Look through the data below for the line with "- Pyruvate +" and the line with "- Glyceraldehyde3-phosphate ⇌", then output those two and all lines in between, exactly as written.

-------- PROVIDED MATERIAL --------

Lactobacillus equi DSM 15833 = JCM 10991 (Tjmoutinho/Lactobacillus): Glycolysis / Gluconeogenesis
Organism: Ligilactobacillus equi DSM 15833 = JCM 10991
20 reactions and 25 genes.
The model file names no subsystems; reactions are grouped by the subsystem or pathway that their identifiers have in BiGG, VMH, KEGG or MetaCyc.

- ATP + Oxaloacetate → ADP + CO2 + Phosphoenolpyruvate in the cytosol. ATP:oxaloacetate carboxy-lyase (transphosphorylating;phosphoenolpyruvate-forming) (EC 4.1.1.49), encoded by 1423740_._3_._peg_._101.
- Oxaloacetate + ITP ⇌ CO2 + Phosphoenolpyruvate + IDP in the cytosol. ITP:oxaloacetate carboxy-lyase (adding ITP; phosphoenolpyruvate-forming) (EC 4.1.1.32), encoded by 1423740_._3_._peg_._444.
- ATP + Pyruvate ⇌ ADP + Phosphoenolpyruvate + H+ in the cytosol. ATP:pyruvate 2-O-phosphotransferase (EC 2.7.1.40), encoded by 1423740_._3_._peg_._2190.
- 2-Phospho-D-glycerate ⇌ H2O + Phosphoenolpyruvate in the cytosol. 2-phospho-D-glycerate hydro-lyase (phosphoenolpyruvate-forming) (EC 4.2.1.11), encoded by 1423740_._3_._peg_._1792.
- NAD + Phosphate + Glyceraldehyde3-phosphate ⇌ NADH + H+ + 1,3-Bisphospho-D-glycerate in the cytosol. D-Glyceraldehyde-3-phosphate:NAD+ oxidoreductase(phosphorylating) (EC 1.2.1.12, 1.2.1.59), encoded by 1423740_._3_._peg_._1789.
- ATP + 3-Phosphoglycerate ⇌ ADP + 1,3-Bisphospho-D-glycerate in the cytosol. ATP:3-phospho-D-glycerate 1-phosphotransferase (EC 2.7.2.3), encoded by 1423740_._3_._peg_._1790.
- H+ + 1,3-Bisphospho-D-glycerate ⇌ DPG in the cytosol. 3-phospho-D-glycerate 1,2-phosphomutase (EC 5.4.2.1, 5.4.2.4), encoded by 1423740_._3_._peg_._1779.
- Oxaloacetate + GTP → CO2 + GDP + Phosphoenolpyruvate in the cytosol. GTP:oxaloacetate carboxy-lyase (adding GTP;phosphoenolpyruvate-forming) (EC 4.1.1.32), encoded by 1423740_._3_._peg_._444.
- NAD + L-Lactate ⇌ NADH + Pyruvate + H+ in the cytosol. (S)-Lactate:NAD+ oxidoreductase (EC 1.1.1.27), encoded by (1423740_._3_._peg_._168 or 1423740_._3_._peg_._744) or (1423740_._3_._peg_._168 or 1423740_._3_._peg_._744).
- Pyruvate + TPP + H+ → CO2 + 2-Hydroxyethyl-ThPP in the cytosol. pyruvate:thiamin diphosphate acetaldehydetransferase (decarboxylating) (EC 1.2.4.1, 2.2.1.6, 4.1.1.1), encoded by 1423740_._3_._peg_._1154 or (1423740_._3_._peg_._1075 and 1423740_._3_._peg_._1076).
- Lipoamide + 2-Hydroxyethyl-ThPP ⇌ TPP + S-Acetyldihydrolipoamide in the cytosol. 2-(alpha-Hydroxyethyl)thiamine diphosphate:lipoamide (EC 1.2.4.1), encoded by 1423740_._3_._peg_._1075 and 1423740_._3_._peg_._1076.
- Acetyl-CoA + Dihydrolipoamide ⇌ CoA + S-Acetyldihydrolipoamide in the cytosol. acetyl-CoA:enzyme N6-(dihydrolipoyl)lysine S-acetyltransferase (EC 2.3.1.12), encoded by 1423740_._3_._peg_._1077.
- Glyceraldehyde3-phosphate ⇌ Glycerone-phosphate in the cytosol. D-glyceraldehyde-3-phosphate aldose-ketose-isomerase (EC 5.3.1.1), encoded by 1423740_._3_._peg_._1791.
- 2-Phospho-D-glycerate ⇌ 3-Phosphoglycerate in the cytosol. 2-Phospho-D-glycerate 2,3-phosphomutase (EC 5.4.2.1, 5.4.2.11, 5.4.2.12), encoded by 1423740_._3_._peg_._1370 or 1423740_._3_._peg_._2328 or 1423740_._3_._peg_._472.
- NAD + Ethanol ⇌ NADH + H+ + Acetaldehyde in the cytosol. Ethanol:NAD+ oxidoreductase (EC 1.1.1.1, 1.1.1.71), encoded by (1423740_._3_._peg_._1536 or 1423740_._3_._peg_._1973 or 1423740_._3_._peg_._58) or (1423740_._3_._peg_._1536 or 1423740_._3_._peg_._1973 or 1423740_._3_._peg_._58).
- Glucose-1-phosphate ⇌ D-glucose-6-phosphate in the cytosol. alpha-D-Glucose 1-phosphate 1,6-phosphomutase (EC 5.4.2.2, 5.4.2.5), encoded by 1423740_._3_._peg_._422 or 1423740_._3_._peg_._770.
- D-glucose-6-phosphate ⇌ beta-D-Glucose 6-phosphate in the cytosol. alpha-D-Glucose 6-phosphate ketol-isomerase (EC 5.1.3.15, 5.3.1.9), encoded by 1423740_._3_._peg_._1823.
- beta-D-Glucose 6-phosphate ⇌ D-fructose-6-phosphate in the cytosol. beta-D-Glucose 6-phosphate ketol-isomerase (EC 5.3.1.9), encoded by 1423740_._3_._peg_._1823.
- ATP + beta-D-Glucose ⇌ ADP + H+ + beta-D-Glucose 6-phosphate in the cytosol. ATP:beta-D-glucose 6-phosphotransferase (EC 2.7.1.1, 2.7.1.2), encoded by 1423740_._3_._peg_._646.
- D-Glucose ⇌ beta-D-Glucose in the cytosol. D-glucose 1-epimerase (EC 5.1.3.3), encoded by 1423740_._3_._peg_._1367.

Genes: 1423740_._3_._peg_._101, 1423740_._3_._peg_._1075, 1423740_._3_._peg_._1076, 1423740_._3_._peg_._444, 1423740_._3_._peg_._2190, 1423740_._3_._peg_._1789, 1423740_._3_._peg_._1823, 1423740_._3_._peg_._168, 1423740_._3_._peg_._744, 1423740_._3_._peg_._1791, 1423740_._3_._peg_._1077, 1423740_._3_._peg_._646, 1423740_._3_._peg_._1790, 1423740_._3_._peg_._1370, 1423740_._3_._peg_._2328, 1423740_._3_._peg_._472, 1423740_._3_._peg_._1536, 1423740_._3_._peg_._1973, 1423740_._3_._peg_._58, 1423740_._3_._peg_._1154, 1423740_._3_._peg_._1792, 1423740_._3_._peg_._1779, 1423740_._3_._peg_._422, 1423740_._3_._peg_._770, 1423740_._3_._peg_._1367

--------
-------- PROVIDED MATERIAL --------

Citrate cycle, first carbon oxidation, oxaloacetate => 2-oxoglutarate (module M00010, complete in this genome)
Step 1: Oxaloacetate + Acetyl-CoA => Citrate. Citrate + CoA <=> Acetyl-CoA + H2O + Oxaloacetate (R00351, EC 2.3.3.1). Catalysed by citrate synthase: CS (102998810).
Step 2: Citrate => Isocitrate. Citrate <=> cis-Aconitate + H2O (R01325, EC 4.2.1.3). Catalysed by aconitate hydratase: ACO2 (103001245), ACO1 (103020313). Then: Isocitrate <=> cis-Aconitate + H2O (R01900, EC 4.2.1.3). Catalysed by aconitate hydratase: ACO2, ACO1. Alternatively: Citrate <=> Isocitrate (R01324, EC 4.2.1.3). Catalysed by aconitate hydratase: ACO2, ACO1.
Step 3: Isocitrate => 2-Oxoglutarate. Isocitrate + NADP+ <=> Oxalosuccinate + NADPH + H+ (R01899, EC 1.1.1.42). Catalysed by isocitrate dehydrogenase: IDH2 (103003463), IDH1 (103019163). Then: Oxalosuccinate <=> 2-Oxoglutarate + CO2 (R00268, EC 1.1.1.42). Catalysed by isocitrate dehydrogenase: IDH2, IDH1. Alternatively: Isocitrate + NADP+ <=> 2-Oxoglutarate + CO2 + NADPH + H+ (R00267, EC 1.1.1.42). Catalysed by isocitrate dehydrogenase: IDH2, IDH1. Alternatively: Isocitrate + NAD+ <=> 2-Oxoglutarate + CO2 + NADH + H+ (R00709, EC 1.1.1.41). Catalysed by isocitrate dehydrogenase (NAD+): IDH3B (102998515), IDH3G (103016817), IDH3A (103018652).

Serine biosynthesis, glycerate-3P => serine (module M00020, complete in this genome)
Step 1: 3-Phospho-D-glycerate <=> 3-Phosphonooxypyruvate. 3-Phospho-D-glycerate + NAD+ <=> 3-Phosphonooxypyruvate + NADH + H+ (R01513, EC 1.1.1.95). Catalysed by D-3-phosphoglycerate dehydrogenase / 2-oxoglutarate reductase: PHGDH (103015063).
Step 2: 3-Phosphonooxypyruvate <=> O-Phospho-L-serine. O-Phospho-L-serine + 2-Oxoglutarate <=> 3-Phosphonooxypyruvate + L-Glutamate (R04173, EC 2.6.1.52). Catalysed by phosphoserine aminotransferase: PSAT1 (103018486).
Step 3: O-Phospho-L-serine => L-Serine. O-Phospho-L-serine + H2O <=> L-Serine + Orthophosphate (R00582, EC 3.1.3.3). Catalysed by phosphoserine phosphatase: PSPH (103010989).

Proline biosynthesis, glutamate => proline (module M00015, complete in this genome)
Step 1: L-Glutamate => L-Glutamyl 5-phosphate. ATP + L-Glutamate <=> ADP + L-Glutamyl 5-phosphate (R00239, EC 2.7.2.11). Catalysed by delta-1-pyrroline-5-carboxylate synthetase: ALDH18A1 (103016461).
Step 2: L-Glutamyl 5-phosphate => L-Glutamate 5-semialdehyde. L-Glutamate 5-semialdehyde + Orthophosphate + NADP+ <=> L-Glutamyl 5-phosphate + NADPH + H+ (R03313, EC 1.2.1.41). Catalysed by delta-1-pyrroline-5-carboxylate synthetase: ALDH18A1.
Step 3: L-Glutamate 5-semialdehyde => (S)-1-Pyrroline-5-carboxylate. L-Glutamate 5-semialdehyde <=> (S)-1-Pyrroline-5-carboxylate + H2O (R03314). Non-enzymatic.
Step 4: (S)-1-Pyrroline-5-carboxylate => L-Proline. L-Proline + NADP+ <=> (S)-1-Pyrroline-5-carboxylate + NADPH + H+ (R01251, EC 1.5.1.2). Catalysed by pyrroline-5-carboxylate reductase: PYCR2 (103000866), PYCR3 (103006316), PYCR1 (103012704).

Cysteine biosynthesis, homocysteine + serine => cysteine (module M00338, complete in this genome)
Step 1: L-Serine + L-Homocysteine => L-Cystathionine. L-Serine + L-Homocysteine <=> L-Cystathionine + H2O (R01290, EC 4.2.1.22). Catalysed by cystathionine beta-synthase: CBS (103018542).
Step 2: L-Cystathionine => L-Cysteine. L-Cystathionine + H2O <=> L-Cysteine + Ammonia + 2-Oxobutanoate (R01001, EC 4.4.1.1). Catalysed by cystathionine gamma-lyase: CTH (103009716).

--------
-------- PROVIDED MATERIAL --------

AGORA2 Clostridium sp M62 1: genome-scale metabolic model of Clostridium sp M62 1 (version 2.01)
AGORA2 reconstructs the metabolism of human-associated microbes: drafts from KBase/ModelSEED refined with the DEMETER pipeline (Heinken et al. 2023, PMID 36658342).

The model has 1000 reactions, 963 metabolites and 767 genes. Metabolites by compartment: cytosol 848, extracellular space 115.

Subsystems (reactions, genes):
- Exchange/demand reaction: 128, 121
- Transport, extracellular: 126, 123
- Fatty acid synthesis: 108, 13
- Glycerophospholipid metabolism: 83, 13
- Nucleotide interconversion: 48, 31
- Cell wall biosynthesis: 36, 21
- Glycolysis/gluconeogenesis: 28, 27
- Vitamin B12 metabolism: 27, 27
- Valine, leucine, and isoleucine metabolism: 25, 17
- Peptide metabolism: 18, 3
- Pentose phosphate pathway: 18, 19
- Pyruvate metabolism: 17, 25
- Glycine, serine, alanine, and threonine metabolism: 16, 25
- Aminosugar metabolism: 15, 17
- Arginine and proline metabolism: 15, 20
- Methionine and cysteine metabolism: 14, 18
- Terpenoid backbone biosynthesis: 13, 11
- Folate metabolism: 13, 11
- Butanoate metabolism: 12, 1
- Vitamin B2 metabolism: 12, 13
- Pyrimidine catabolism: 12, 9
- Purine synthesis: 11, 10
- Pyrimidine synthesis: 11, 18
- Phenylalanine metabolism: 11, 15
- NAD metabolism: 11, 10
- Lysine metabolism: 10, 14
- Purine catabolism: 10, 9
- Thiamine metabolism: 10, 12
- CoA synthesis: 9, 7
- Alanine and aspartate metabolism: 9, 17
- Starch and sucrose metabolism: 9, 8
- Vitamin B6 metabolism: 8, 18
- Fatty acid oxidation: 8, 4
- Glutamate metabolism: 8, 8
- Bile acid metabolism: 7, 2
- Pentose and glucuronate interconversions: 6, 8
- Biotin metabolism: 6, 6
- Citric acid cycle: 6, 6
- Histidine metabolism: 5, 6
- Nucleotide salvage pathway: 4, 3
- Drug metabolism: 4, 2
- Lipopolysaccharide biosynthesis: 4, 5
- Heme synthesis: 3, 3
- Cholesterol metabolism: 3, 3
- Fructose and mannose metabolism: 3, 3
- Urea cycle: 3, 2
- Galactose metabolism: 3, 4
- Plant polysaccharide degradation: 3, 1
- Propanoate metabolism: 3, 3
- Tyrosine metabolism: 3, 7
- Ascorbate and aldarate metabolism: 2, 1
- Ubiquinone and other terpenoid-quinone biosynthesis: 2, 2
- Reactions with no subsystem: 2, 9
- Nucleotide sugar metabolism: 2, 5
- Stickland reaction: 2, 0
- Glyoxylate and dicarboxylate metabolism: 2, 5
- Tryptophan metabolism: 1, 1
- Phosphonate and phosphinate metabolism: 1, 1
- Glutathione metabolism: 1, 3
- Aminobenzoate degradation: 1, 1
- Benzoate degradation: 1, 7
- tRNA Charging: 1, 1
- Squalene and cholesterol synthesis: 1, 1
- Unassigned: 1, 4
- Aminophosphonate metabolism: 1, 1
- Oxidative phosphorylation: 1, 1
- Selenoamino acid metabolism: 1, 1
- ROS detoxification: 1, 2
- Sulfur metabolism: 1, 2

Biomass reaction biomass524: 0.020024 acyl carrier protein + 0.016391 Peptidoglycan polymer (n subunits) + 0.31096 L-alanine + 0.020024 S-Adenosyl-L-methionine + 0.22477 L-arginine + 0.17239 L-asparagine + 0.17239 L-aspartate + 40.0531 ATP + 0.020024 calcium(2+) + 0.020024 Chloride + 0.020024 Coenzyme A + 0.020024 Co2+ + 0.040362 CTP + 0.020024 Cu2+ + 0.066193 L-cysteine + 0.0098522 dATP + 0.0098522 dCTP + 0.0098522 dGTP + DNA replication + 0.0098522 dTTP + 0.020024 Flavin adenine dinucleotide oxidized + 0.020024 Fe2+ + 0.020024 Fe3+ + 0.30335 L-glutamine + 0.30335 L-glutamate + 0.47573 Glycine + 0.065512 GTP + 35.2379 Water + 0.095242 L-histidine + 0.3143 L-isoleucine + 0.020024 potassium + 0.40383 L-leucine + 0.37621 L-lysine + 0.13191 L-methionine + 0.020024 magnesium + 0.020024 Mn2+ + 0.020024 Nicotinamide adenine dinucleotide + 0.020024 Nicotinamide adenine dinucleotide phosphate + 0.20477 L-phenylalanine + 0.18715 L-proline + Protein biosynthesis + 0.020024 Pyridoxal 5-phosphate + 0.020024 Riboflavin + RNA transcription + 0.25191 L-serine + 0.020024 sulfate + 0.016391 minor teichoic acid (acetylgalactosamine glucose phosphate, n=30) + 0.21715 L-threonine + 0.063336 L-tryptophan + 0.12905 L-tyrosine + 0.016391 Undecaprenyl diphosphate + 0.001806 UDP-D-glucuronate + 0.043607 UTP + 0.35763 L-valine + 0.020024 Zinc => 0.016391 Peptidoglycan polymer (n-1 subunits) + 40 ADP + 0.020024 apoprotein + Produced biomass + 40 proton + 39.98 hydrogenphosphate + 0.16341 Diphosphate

--------

WRITTEN SOLUTION
- Pyruvate + TPP + H+ → CO2 + 2-Hydroxyethyl-ThPP in the cytosol. pyruvate:thiamin diphosphate acetaldehydetransferase (decarboxylating) (EC 1.2.4.1, 2.2.1.6, 4.1.1.1), encoded by 1423740_._3_._peg_._1154 or (1423740_._3_._peg_._1075 and 1423740_._3_._peg_._1076).
- Lipoamide + 2-Hydroxyethyl-ThPP ⇌ TPP + S-Acetyldihydrolipoamide in the cytosol. 2-(alpha-Hydroxyethyl)thiamine diphosphate:lipoamide (EC 1.2.4.1), encoded by 1423740_._3_._peg_._1075 and 1423740_._3_._peg_._1076.
- Acetyl-CoA + Dihydrolipoamide ⇌ CoA + S-Acetyldihydrolipoamide in the cytosol. acetyl-CoA:enzyme N6-(dihydrolipoyl)lysine S-acetyltransferase (EC 2.3.1.12), encoded by 1423740_._3_._peg_._1077.
- Glyceraldehyde3-phosphate ⇌ Glycerone-phosphate in the cytosol. D-glyceraldehyde-3-phosphate aldose-ketose-isomerase (EC 5.3.1.1), encoded by 1423740_._3_._peg_._1791.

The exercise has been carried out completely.